- **To do**: Beginning with the first line, transcribe the entries below exactly through the line containing "- 3 H2O + Hydrogen", inclusive.

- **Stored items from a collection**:
===
One subsystem of AGORA2 Escherichia coli HM27, a genome-scale metabolic model of Escherichia coli HM27, version 2.01: 13 reactions and 21 genes.

- S-Alkyl-L-cysteine S-oxide ⇌ 2-aminoacrylic acid + Alkyl sulfenate in the cytosol. S-Alkyl-L-cysteine S-oxide alkyl-sulfenate-lyase, encoded by HM27_RS21355 or WP_001314161.1.
- 2 Aryl thiol + Hydroperoxide ⇌ H2O + alcohol + Oxidized thiol-containing reductant (R-S-S-R) in the cytosol. thiol-containing-reductant:hydroperoxide oxidoreductase, encoded by WP_001068682.1.
- Acetoacetate + Coenzyme M + NADP+ ⇌ CO2 + NADPH + 2-(2-Oxopropylthio)ethanesulfonate in the cytosol. 2-mercaptoethanesulfonate,acetoacetate:NADP+ oxidoreductase, encoded by WP_000537432.1.
- H2O + S-Methyl-3-phospho-1-thio-D-glycerate ⇌ H+ + S-Methyl-1-thio-D-glycerate + phosphate in the cytosol. S-Methyl-3-phospho-1-thio-D-glycerate phosphohydrolase, encoded by WP_001031709.1 or HM27_RS01480.
- phosphate + Sulfoacetaldehyde → Acetyl phosphate + H+ + Sulfite in the cytosol. Sulfoacetaldehyde acetyltransferase (EC 2.3.3.15), encoded by WP_001285915.1 or HM27_RS06740.
- 3 H2O + Hydrogen sulfide + 3 NADP+ ⇌ 5 H+ + 3 NADPH + Sulfite in the cytosol. sulfite reductase (NADPH2) (EC 1.8.2.2), encoded by HM27_RS03815 and HM27_RS03820.
- hydrogen cyanide + thiosulfate(2-) ⇌ H+ + Sulfite + thiocyanate in the cytosol. Thiosulfate Sulfurtransferase (EC 2.8.1.1), encoded by HM27_RS01280.
- ATP + GTP + H2O + sulfate → 5-adenylyl sulfate(2-) + GDP + phosphate + Diphosphate in the cytosol. Sulfate adenyltransferase (EC 2.7.7.4), encoded by (HM27_RS03840 or WP_000372392.1) and HM27_RS03845.
- 2-Oxoglutarate + O2 + Taurine → Aminoacetaldehyde + CO2 + H+ + Sulfite + Succinate in the cytosol. Taurine dioxygenase (EC 1.14.11.17), encoded by HM27_RS16480.
- Reduced FMN + O2 + Taurine → Aminoacetaldehyde + FMN + H2O + H+ + Sulfite in the cytosol. FMN-dependent monooxygenase taurine, encoded by HM27_RS23340 or WP_000055976.1.
- alpha-D-Glucosyl-1,6-alpha-D-glucosyl-1,6-alpha-D-glucosyl-1,3-1-O- alkyl-2-O-acylglycerol + Phosphoadenosine phosphosulfate ⇌ 6-Sulfo-alpha-D-glucosyl-1,6-alpha-D-glucosyl-1,6-alpha-D-glucosyl- 1,3-1-O-alkyl-2-O-acylglycerol + H+ + adenosine 3,5-bismonophosphate(4-) in the cytosol. 3-Phosphoadenylylsulfate:triglucosyl-1-O-alkyl-2-O-acylglycerol 6-sulfotransferase, encoded by WP_001468196.1.
- H2O + Phosphoadenosine phosphosulfate + Reduced thioredoxin → AMP + 2 H+ + phosphate + Sulfite + Oxidized thioredoxin in the cytosol. AMP,sulfite:thioredoxin-disulfide oxidoreductase(adenosine-5-phosphosulfate-forming) (EC 1.8.4.10), encoded by HM27_RS03825 and unknown gene.
- H+ + NADPH + Oxidized thioredoxin ⇌ NADP+ + Reduced thioredoxin in the cytosol. Thioredoxin reductase (EC 1.8.1.9), encoded by HM27_RS07025 or WP_001182766.1.

Subsystem: Sulfur metabolism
===
- **Response to the exercise**:
One subsystem of AGORA2 Escherichia coli HM27, a genome-scale metabolic model of Escherichia coli HM27, version 2.01: 13 reactions and 21 genes.

- S-Alkyl-L-cysteine S-oxide ⇌ 2-aminoacrylic acid + Alkyl sulfenate in the cytosol. S-Alkyl-L-cysteine S-oxide alkyl-sulfenate-lyase, encoded by HM27_RS21355 or WP_001314161.1.
- 2 Aryl thiol + Hydroperoxide ⇌ H2O + alcohol + Oxidized thiol-containing reductant (R-S-S-R) in the cytosol. thiol-containing-reductant:hydroperoxide oxidoreductase, encoded by WP_001068682.1.
- Acetoacetate + Coenzyme M + NADP+ ⇌ CO2 + NADPH + 2-(2-Oxopropylthio)ethanesulfonate in the cytosol. 2-mercaptoethanesulfonate,acetoacetate:NADP+ oxidoreductase, encoded by WP_000537432.1.
- H2O + S-Methyl-3-phospho-1-thio-D-glycerate ⇌ H+ + S-Methyl-1-thio-D-glycerate + phosphate in the cytosol. S-Methyl-3-phospho-1-thio-D-glycerate phosphohydrolase, encoded by WP_001031709.1 or HM27_RS01480.
- phosphate + Sulfoacetaldehyde → Acetyl phosphate + H+ + Sulfite in the cytosol. Sulfoacetaldehyde acetyltransferase (EC 2.3.3.15), encoded by WP_001285915.1 or HM27_RS06740.
- 3 H2O + Hydrogen sulfide + 3 NADP+ ⇌ 5 H+ + 3 NADPH + Sulfite in the cytosol. sulfite reductase (NADPH2) (EC 1.8.2.2), encoded by HM27_RS03815 and HM27_RS03820.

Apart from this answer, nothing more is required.